→ Task instructions: Lines in the listing below that include the word "eicosa" need to be copied.
==== Records for the task
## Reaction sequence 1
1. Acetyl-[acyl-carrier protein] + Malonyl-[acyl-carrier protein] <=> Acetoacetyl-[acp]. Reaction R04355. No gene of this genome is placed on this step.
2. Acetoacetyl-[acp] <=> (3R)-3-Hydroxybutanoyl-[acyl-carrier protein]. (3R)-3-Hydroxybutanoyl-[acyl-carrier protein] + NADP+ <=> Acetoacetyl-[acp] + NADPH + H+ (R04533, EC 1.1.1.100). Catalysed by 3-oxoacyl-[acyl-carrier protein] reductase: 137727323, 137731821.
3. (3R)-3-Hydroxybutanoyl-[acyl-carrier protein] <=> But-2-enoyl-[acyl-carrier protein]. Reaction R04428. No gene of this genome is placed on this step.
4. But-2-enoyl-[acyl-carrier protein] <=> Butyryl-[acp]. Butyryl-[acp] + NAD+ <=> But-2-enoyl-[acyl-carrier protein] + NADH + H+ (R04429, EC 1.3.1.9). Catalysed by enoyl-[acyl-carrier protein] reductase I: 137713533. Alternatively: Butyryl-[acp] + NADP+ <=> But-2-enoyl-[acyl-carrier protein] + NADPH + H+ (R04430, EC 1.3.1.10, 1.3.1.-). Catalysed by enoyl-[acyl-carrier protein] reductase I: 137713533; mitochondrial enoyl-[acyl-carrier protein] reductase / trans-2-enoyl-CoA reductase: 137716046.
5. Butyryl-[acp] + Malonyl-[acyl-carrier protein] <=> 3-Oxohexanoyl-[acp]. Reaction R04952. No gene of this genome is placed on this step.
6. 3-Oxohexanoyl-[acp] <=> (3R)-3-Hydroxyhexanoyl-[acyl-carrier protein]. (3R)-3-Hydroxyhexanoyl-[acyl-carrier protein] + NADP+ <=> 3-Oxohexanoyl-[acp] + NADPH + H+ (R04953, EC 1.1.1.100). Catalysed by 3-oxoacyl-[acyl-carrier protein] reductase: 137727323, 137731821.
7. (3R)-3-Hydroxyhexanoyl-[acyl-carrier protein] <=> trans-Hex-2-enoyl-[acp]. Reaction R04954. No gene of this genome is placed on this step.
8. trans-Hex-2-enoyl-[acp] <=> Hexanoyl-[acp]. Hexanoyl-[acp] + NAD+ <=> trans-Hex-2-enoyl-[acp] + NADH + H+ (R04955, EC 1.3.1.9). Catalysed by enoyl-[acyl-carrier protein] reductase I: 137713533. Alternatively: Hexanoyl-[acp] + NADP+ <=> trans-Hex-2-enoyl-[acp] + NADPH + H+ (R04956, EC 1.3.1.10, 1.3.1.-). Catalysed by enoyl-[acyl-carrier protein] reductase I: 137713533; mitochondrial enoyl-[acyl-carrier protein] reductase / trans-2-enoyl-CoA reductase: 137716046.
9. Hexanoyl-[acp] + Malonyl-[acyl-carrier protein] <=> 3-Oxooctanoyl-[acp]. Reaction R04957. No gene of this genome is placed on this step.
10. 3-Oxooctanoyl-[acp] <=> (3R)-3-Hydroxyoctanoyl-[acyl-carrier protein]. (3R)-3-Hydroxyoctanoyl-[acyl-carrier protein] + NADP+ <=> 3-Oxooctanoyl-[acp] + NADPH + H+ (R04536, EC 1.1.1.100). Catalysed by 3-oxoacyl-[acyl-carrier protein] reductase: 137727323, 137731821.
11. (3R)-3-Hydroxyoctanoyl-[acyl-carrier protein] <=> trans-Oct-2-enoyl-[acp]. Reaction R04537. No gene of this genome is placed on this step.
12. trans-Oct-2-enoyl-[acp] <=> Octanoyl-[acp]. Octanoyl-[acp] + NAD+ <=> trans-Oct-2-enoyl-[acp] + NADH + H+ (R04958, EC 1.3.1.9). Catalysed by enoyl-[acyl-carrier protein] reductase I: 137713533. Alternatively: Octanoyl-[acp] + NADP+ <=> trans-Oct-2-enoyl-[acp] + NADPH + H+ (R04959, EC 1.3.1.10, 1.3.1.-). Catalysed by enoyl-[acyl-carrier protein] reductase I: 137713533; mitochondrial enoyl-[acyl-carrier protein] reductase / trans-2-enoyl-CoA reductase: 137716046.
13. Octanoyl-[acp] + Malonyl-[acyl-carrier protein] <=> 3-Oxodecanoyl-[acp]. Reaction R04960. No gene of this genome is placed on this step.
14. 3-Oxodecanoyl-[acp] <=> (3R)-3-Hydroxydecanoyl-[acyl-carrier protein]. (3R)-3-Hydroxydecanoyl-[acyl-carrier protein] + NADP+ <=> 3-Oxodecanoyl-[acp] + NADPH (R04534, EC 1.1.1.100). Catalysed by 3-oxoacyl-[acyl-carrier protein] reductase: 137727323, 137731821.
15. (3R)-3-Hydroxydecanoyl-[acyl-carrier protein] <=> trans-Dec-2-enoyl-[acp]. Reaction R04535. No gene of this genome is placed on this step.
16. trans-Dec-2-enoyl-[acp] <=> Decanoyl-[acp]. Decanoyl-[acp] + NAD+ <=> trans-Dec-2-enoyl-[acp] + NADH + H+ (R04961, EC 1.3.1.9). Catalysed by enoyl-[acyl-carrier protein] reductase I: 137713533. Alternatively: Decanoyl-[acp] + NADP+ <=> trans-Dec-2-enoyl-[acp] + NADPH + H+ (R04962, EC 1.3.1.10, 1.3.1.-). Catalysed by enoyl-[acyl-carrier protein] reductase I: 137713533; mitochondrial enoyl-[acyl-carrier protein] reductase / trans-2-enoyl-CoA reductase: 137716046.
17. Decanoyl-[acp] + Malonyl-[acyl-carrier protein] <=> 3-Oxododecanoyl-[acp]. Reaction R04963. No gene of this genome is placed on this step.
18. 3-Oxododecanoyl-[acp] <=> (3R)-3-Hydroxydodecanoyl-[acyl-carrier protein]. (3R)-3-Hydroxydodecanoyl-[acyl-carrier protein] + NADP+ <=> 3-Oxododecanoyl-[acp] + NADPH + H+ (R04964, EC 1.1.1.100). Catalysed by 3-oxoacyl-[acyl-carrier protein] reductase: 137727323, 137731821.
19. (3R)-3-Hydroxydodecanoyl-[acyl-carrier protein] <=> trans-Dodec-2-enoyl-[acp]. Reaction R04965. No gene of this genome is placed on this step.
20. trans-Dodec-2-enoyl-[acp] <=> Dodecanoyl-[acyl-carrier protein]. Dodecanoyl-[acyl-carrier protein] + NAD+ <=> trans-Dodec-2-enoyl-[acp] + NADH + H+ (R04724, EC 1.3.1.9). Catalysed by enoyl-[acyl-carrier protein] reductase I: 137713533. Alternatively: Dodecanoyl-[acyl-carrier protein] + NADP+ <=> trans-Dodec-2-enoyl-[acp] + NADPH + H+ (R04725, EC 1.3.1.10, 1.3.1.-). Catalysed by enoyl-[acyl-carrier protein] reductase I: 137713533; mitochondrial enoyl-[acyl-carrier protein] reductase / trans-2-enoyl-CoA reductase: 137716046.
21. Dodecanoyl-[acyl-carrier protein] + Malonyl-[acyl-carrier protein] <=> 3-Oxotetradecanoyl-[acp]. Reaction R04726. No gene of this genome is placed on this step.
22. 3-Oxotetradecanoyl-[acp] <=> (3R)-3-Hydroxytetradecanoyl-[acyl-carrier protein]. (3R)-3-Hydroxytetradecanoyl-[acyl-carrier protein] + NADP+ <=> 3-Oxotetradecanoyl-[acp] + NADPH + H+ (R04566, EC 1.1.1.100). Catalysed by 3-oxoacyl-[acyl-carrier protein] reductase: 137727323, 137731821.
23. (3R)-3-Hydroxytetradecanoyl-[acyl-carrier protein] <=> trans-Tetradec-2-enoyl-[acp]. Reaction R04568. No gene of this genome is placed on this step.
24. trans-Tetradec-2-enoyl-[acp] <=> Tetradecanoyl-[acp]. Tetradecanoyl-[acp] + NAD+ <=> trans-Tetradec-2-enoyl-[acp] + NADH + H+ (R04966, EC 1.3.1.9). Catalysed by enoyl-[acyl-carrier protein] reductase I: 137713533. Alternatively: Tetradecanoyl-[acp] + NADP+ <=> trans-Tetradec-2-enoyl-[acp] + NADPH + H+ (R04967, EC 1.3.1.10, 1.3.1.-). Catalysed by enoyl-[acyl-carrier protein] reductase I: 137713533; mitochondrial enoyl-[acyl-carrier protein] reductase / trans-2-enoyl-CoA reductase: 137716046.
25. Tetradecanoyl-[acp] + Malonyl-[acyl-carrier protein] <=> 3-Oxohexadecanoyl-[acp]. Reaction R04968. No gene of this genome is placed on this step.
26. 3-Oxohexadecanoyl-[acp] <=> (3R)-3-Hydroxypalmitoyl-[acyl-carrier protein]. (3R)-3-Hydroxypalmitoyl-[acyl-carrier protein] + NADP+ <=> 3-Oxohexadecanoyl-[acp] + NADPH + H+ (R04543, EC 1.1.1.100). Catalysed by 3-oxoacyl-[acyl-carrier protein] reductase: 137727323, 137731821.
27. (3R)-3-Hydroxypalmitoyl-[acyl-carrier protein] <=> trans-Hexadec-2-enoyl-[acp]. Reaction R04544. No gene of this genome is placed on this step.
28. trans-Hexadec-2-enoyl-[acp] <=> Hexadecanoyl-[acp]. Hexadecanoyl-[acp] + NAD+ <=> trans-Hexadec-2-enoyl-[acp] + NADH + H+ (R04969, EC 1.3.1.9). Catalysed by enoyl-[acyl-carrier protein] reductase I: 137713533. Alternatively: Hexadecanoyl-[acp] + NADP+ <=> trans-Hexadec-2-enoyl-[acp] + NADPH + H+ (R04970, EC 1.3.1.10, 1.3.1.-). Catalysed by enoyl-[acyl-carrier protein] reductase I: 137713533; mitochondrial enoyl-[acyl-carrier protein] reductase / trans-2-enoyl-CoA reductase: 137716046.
========
==== Records for the task
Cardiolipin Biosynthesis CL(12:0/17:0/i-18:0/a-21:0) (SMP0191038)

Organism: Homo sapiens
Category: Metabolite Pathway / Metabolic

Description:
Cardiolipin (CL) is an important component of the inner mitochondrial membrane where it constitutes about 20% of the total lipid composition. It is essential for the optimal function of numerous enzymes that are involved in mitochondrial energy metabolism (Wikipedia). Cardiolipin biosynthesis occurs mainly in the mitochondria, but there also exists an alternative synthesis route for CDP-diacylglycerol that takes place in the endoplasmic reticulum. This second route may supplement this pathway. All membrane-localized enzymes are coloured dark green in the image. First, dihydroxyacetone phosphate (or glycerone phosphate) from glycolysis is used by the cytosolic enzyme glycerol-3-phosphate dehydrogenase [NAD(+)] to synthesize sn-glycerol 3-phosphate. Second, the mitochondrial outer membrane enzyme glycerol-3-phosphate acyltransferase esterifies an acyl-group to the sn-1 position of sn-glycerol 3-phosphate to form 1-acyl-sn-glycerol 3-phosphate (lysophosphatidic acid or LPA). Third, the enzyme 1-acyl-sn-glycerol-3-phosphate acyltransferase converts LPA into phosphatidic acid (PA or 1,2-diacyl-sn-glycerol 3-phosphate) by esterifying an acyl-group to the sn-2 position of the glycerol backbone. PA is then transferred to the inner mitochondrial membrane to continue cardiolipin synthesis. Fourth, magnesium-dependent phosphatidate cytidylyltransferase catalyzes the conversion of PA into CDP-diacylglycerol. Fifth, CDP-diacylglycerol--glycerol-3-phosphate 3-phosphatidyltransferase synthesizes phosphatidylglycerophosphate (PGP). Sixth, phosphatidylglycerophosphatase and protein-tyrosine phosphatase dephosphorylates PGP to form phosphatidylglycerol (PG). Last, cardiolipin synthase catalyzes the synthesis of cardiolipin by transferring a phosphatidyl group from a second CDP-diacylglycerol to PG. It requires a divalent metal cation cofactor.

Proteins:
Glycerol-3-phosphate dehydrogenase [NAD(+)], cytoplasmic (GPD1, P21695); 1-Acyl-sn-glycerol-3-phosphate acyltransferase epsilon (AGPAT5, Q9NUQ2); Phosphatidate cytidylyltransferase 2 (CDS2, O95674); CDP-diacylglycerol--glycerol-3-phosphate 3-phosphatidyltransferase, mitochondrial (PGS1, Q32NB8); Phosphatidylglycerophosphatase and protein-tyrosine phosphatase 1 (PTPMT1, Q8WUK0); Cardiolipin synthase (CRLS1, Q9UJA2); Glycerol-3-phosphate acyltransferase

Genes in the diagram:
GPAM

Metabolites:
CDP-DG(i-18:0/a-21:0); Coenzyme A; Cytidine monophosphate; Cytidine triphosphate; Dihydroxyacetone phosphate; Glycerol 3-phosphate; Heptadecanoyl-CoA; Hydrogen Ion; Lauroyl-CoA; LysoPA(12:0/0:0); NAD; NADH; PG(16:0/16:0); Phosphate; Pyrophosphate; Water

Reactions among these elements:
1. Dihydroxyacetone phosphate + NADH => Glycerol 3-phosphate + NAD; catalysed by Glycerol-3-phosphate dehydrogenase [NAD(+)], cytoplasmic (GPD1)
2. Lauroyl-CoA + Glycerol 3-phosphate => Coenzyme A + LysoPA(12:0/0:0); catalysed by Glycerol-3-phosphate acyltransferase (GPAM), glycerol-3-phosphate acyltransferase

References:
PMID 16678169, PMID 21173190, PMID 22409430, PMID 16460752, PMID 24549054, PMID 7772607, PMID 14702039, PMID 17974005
========
==== Records for the task
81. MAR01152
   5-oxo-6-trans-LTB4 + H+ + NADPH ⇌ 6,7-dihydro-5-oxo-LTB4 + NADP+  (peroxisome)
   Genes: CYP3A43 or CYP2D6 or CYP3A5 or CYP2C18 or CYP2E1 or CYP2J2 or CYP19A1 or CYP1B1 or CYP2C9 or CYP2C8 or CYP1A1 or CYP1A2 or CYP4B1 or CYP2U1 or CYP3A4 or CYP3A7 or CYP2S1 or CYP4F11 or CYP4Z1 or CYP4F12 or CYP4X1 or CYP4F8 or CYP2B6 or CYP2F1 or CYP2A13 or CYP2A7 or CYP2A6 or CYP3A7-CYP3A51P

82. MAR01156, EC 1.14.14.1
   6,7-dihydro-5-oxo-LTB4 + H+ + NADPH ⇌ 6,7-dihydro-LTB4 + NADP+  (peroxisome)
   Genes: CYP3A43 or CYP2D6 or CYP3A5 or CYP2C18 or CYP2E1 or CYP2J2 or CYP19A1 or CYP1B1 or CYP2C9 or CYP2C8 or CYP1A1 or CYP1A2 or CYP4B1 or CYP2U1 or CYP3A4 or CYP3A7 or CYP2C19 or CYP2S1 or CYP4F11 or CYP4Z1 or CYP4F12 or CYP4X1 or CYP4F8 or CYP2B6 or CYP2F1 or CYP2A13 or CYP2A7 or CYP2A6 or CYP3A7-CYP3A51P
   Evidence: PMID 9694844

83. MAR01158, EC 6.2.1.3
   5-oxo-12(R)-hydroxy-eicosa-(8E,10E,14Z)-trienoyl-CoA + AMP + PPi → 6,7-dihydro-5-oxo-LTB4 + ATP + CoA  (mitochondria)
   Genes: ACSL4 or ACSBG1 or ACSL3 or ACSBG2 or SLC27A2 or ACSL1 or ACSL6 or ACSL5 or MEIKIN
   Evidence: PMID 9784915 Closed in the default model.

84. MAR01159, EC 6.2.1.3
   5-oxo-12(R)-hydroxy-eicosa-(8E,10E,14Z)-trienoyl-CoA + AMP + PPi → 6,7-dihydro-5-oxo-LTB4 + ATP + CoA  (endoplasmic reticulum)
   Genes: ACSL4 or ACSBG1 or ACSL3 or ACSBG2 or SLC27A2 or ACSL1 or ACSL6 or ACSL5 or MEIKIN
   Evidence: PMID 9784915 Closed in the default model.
========
→ Output for this exercise:
   5-oxo-12(R)-hydroxy-eicosa-(8E,10E,14Z)-trienoyl-CoA + AMP + PPi → 6,7-dihydro-5-oxo-LTB4 + ATP + CoA  (mitochondria)
   5-oxo-12(R)-hydroxy-eicosa-(8E,10E,14Z)-trienoyl-CoA + AMP + PPi → 6,7-dihydro-5-oxo-LTB4 + ATP + CoA  (endoplasmic reticulum)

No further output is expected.